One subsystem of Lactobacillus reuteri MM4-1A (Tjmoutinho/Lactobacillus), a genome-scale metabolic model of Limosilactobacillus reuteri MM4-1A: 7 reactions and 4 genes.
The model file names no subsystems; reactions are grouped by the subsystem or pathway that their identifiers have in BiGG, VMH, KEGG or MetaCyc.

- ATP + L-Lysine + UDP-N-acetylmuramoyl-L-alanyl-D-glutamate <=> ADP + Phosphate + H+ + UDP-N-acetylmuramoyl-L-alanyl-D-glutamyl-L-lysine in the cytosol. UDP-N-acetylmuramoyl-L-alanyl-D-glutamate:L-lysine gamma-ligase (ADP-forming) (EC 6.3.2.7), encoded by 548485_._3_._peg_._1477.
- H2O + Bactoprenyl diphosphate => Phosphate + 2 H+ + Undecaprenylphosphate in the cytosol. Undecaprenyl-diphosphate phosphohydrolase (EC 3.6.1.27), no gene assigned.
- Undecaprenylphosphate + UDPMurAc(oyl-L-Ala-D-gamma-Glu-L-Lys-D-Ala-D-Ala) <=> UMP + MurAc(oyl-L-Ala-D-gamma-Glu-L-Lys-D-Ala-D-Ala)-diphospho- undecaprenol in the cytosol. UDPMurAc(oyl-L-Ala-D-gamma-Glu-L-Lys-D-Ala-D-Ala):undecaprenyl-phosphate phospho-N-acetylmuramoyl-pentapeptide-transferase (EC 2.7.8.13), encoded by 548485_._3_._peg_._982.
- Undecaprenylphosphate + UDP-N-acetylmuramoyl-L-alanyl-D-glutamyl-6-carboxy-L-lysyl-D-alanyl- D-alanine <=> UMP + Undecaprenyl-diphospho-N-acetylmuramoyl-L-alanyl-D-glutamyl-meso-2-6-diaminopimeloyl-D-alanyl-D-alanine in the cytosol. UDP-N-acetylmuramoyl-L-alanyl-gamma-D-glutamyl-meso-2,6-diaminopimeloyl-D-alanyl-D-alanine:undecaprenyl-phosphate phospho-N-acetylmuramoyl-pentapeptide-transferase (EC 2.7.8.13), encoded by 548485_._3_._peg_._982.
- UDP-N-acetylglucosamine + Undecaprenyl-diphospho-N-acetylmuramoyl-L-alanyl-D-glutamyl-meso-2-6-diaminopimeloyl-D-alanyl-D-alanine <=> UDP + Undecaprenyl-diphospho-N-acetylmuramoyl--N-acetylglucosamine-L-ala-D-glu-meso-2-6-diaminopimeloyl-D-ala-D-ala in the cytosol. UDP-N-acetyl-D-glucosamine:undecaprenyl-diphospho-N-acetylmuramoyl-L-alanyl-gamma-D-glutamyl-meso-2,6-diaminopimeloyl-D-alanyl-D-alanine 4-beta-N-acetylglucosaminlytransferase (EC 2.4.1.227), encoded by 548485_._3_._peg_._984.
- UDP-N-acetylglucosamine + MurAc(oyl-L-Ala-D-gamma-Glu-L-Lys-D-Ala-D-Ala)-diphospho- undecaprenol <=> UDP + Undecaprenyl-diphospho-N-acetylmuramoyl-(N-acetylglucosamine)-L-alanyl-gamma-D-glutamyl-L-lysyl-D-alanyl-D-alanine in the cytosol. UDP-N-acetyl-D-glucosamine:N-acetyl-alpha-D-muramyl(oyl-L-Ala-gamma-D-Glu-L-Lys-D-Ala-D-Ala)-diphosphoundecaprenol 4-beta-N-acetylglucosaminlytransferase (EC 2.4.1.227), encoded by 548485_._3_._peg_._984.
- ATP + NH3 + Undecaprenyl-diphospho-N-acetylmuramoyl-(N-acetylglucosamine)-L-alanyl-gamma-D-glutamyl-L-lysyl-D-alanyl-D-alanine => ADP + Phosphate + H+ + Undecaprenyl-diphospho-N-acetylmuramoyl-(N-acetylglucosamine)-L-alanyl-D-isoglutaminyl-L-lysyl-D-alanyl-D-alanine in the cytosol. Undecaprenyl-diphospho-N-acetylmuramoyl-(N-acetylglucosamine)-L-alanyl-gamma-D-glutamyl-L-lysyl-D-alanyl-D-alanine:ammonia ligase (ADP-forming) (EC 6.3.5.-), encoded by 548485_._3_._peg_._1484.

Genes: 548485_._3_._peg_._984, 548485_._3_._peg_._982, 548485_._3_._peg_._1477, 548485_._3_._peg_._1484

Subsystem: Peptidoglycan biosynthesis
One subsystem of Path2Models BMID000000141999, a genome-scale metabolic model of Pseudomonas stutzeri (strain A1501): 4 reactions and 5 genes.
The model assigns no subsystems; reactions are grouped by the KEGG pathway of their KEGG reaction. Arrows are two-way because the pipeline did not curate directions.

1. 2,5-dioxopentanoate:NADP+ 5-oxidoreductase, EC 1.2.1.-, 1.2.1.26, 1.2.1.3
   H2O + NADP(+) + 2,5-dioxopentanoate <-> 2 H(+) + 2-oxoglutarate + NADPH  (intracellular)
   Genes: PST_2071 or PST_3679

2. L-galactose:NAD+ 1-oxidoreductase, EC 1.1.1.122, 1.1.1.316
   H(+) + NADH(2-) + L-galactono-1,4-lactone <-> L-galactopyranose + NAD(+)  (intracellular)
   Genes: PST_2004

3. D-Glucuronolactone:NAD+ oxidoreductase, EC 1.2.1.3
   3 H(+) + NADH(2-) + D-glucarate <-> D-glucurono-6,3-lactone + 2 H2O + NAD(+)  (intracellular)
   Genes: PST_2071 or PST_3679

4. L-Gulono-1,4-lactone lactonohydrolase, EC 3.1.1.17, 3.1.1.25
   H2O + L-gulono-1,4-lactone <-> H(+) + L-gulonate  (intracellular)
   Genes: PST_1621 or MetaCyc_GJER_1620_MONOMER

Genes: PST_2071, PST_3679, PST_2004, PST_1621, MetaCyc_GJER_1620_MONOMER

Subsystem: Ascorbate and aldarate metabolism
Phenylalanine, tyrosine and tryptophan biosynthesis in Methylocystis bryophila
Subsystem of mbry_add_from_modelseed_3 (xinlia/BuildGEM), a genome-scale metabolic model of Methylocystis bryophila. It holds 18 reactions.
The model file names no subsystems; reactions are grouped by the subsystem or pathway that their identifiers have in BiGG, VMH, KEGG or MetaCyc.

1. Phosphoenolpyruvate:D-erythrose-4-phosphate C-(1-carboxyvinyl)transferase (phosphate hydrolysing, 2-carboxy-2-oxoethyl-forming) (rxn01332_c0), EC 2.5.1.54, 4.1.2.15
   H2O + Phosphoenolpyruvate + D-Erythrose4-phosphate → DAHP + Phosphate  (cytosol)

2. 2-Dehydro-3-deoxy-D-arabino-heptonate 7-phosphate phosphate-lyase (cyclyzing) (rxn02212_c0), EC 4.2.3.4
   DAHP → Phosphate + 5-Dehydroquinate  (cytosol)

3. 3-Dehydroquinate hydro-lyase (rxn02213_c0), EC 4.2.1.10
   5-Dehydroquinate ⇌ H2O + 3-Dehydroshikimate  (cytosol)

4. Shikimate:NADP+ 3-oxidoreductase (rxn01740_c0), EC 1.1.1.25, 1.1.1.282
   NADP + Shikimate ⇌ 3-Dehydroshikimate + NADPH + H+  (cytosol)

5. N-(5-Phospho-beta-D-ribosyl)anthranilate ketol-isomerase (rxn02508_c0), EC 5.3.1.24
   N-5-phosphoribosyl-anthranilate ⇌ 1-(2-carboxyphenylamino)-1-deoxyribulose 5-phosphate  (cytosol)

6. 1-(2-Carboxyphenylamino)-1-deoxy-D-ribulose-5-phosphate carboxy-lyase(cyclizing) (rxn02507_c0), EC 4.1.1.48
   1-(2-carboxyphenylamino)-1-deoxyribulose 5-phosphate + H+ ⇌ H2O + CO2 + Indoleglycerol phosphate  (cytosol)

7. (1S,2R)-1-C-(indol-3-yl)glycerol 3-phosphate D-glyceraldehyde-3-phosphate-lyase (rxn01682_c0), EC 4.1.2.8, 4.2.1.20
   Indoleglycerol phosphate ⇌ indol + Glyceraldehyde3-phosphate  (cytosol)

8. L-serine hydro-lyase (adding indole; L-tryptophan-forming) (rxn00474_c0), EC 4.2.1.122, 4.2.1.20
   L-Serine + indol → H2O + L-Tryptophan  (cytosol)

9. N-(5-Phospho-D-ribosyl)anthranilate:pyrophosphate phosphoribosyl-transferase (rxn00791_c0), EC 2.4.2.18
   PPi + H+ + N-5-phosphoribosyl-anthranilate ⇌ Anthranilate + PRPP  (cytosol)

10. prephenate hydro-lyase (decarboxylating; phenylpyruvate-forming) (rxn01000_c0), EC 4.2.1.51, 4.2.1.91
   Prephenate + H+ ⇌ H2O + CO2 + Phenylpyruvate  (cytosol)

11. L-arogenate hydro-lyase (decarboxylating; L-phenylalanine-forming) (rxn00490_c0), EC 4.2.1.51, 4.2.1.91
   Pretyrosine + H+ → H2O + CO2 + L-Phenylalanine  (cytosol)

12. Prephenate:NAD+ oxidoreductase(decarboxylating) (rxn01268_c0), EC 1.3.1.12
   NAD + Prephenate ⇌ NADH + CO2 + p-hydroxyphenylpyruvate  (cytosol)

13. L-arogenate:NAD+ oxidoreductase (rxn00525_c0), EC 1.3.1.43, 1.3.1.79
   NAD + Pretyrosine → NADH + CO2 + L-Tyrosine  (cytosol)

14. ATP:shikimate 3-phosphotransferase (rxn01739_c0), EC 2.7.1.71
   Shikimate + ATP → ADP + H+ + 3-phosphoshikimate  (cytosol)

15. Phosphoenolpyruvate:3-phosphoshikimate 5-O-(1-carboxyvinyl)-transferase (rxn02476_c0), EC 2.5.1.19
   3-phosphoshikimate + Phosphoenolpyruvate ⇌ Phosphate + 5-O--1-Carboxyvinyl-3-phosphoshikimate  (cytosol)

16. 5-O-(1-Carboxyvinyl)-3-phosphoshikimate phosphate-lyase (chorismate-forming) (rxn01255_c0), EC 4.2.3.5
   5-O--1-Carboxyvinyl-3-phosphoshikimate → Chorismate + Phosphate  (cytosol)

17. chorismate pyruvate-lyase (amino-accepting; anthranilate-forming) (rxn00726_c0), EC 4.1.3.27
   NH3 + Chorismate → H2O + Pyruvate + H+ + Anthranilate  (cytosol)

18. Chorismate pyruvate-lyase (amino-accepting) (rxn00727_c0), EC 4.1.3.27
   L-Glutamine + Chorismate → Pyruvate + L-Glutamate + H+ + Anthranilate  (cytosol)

**Task objective**.
Only the lines above starting at the one containing "H2O + L-gulono-1,4-lactone" and ending at the one containing "Phenylalanine, tyrosine and", both included, are to be returned, exactly as they read.

**Your solution**.
   H2O + L-gulono-1,4-lactone <-> H(+) + L-gulonate  (intracellular)
   Genes: PST_1621 or MetaCyc_GJER_1620_MONOMER

Genes: PST_2071, PST_3679, PST_2004, PST_1621, MetaCyc_GJER_1620_MONOMER

Subsystem: Ascorbate and aldarate metabolism
Phenylalanine, tyrosine and tryptophan biosynthesis in Methylocystis bryophila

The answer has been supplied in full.